U.S. affordable chain retailer “99 Cents Only” declared bankruptcy in April, shutting down all its stores spread across four states. On Wednesday, May 29th, Dollar Tree announced that it had acquired the lease for 170 former “99 Cents Only” stores and would begin reopening these stores starting in the fall, selling its own products under its own brand.
“99 Cents Only” used to operate 371 stores in Arizona, California, Nevada, and Texas. According to CNN, while these two stores have significant differences, Dollar Tree’s announcement on Wednesday marked a sign of consolidation in the retail industry.
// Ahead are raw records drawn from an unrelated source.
# familial cold autoinflammatory syndrome 2

Organism: Homo sapiens
Source: Alliance of Genome Resources disease annotations
Evidence codes: IAGP association of genotype and phenotype

A familial cold autoinflammatory syndrome characterized by autosomal dominant inheritance that has material basis in heterozygous mutation in the NLRP12 gene on chromosome 19q13.

Associated genes (1):
- NLRP12 (NLR family pyrin domain containing 12): implicated, IAGP

Identifier: DOID:0090063
Synonyms: FCAS2; NLRP12-associated hereditary periodic fever syndrome; NLRP12-related condition
Parent terms: is a autosomal dominant disease; is a familial cold autoinflammatory syndrome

Founded in California by Dave Gold in 1982, “99 Cents Only” operated for over 40 years in the four states as a regional chain store selling groceries. On the other hand, Dollar Tree is a nationwide company primarily opening stores in suburbs, offering non-essential daily goods such as party supplies and household items.
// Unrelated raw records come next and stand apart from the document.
Organism: Homo sapiens
Source: Rat Genome Database disease ontology annotations
Evidence codes: IAGP association of genotype and phenotype

Genes annotated directly (1):
- USP34 (ubiquitin specific peptidase 34): IAGP from ClinVar

Disease: chromosome 2p16.1-p15 deletion syndrome
A chromosomal deletion syndrome that has material basis in deletion of the chromosome 2p16.1-p15 region that is characterized by delayed psychomotor development, intellectual disability, and variable but distinctive dysmorphic features, including microcephaly, bitemporal narrowing, smooth and long philtrum, hypertelorism, downslanting palpebral fissures, broad nasal root, thin upper lip, and high palate.
Identifier: DOID:0060415
Synonyms: 2p15-p16.1 microdeletion syndrome; 2p15p16.1 microdeletion syndrome
Parent terms: is a chromosomal deletion syndrome; is a Multiple Abnormalities; is a Craniofacial Abnormalities
# substance P receptor binding

Organism: Sus scrofa
Source: Gene Ontology annotations
Aspect: molecular function
Evidence codes: IBA biological aspect of ancestor

Binding to a substance P receptor.

Genes annotated directly (1):
- TAC1 (tachykinin precursor 1): enables, IBA

Identifier: GO:0031835
Synonyms: neurokinin-1 receptor binding
Parent terms: is a neurokinin receptor binding
GO term: regulation of cilium movement
Species: Danio rerio
Database: Gene Ontology annotations
Description: Any process that modulates the rate, frequency, or extent of cilium movement, the directed, self-propelled movement of a cilium.
Identifier: GO:0003352
Synonyms: regulation of microtubule-based flagellum movement
Parent terms: is a regulation of microtubule-based movement
Regulates: regulates cilium movement
Child terms with annotated genes: positive regulation of cilium movement (1); regulation of cilium beat frequency (6); regulation of cilium movement involved in cell motility (7)
Aspect: biological process
Evidence codes: IBA biological aspect of ancestor; IEA electronic annotation; IMP mutant phenotype

Genes annotated directly (5):
- cfap298 (cilia and flagella associated protein 298): acts upstream of or within, IMP PMID:35708608 | involved in, IEA
- drc1 (dynein regulatory complex subunit 1 homolog (Chlamydomonas)): involved in, IBA
- ccdc57 (coiled-coil domain containing 57): acts upstream of or within, IMP PMID:36669737
- drc2 (dynein regulatory complex subunit 2): acts upstream of or within, IMP PMID:24094744 | involved in, IBA
- daw1 (dynein assembly factor with WD repeats 1): acts upstream of or within, IMP PMID:35708608

Further genes annotated to more specific terms (8):
cfap206, gle1, ttll6, cyb5d1, cngk, cfap20, tacr2, foxj1a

Dollar Tree was once the last one-dollar chain store selling all products at $1 but then raised its prices to $1.25 or more in 2021. The company also owns “Family Dollar,” mainly located in urban areas. In recent years, the performance of “Family Dollar” has been inferior to Dollar Tree and other discount chain stores, leading to the closure of 975 stores.
Acquiring the lease rights of the bankrupt “99 Cents Only” provides Dollar Tree with a more cost-effective way to grow than opening new stores and helps this Virginia-based chain store expand its influence on the West Coast.
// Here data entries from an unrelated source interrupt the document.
# (R)-DRF053 dihydrochloride

Organism: Homo sapiens
Source: Probes & Drugs

Targets (15):
- CDK9 (cyclin dependent kinase 9): cellular pActivity 5.1
- CCNB1 (cyclin B1): biochemical pActivity 6.66; cellular pActivity 5.43
- CDK5R1 (cyclin dependent kinase 5 regulatory subunit 1): biochemical pActivity 7.1; cellular pActivity 6.67
- CDK1 (cyclin dependent kinase 1): biochemical pActivity 6.66; cellular pActivity 5.43
- CCNA2 (cyclin A2): biochemical pActivity 6.54
- GSK3A (glycogen synthase kinase 3 alpha): biochemical pActivity 5.39
- CCNH (cyclin H): cellular pActivity 6.08
- GSK3-BETA: biochemical pActivity 5.39
- CCNE1 (cyclin E1): cellular pActivity 7.03
- MNAT1 (MNAT1 component of CDK activating kinase): cellular pActivity 6.08
- CDK2 (cyclin dependent kinase 2): biochemical pActivity 6.54
- CCNT1 (cyclin T1): cellular pActivity 5.1
- CSNK1A1 (casein kinase 1 alpha 1): biochemical pActivity 7.85
- CDK7 (cyclin dependent kinase 7): cellular pActivity 6.08
- CDK5 (cyclin dependent kinase 5): biochemical pActivity 7.1; cellular pActivity 6.67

“The management believes that these locations have good fundamentals and relatively scarce supply, so they exploited the weaknesses of their competitors,” wrote Evercore IRI analyst Michael Montani in a report to clients on Wednesday.
One challenge that Dollar Tree may face is the size of the “99 Cents Only” stores, with an average area of about 20,000 square feet, more than double the typical size of a one-dollar store chain.